Data listing.
• • • • • • •

# Cardiolipin Biosynthesis CL(10:0/a-17:0/25:0/25:0) (SMP0179978)

Organism: Homo sapiens
Category: Metabolic

## Summary
Cardiolipin (CL) is an important component of the inner mitochondrial membrane where it constitutes about 20% of the total lipid composition. It is essential for the optimal function of numerous enzymes that are involved in mitochondrial energy metabolism (Wikipedia). Cardiolipin biosynthesis occurs mainly in the mitochondria, but there also exists an alternative synthesis route for CDP-diacylglycerol that takes place in the endoplasmic reticulum. This second route may supplement this pathway. All membrane-localized enzymes are coloured dark green in the image. First, dihydroxyacetone phosphate (or glycerone phosphate) from glycolysis is used by the cytosolic enzyme glycerol-3-phosphate dehydrogenase [NAD(+)] to synthesize sn-glycerol 3-phosphate. Second, the mitochondrial outer membrane enzyme glycerol-3-phosphate acyltransferase esterifies an acyl-group to the sn-1 position of sn-glycerol 3-phosphate to form 1-acyl-sn-glycerol 3-phosphate (lysophosphatidic acid or LPA). Third, the enzyme 1-acyl-sn-glycerol-3-phosphate acyltransferase converts LPA into phosphatidic acid (PA or 1,2-diacyl-sn-glycerol 3-phosphate) by esterifying an acyl-group to the sn-2 position of the glycerol backbone. PA is then transferred to the inner mitochondrial membrane to continue cardiolipin synthesis. Fourth, magnesium-dependent phosphatidate cytidylyltransferase catalyzes the conversion of PA into CDP-diacylglycerol. Fifth, CDP-diacylglycerol--glycerol-3-phosphate 3-phosphatidyltransferase synthesizes phosphatidylglycerophosphate (PGP). Sixth, phosphatidylglycerophosphatase and protein-tyrosine phosphatase dephosphorylates PGP to form phosphatidylglycerol (PG). Last, cardiolipin synthase catalyzes the synthesis of cardiolipin by transferring a phosphatidyl group from a second CDP-diacylglycerol to PG. It requires a divalent metal cation cofactor.

## References
PMID 16678169, PMID 21173190, PMID 22409430, PMID 16460752, PMID 24549054, PMID 7772607, PMID 14702039, PMID 17974005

• • • • • • •

How to complete this task.
Exactly as given, restate all the lines above.

Result for this task.
# Cardiolipin Biosynthesis CL(10:0/a-17:0/25:0/25:0) (SMP0179978)

Organism: Homo sapiens
Category: Metabolic

## Summary
Cardiolipin (CL) is an important component of the inner mitochondrial membrane where it constitutes about 20% of the total lipid composition. It is essential for the optimal function of numerous enzymes that are involved in mitochondrial energy metabolism (Wikipedia). Cardiolipin biosynthesis occurs mainly in the mitochondria, but there also exists an alternative synthesis route for CDP-diacylglycerol that takes place in the endoplasmic reticulum. This second route may supplement this pathway. All membrane-localized enzymes are coloured dark green in the image. First, dihydroxyacetone phosphate (or glycerone phosphate) from glycolysis is used by the cytosolic enzyme glycerol-3-phosphate dehydrogenase [NAD(+)] to synthesize sn-glycerol 3-phosphate. Second, the mitochondrial outer membrane enzyme glycerol-3-phosphate acyltransferase esterifies an acyl-group to the sn-1 position of sn-glycerol 3-phosphate to form 1-acyl-sn-glycerol 3-phosphate (lysophosphatidic acid or LPA). Third, the enzyme 1-acyl-sn-glycerol-3-phosphate acyltransferase converts LPA into phosphatidic acid (PA or 1,2-diacyl-sn-glycerol 3-phosphate) by esterifying an acyl-group to the sn-2 position of the glycerol backbone. PA is then transferred to the inner mitochondrial membrane to continue cardiolipin synthesis. Fourth, magnesium-dependent phosphatidate cytidylyltransferase catalyzes the conversion of PA into CDP-diacylglycerol. Fifth, CDP-diacylglycerol--glycerol-3-phosphate 3-phosphatidyltransferase synthesizes phosphatidylglycerophosphate (PGP). Sixth, phosphatidylglycerophosphatase and protein-tyrosine phosphatase dephosphorylates PGP to form phosphatidylglycerol (PG). Last, cardiolipin synthase catalyzes the synthesis of cardiolipin by transferring a phosphatidyl group from a second CDP-diacylglycerol to PG. It requires a divalent metal cation cofactor.

## References
PMID 16678169, PMID 21173190, PMID 22409430, PMID 16460752, PMID 24549054, PMID 7772607, PMID 14702039, PMID 17974005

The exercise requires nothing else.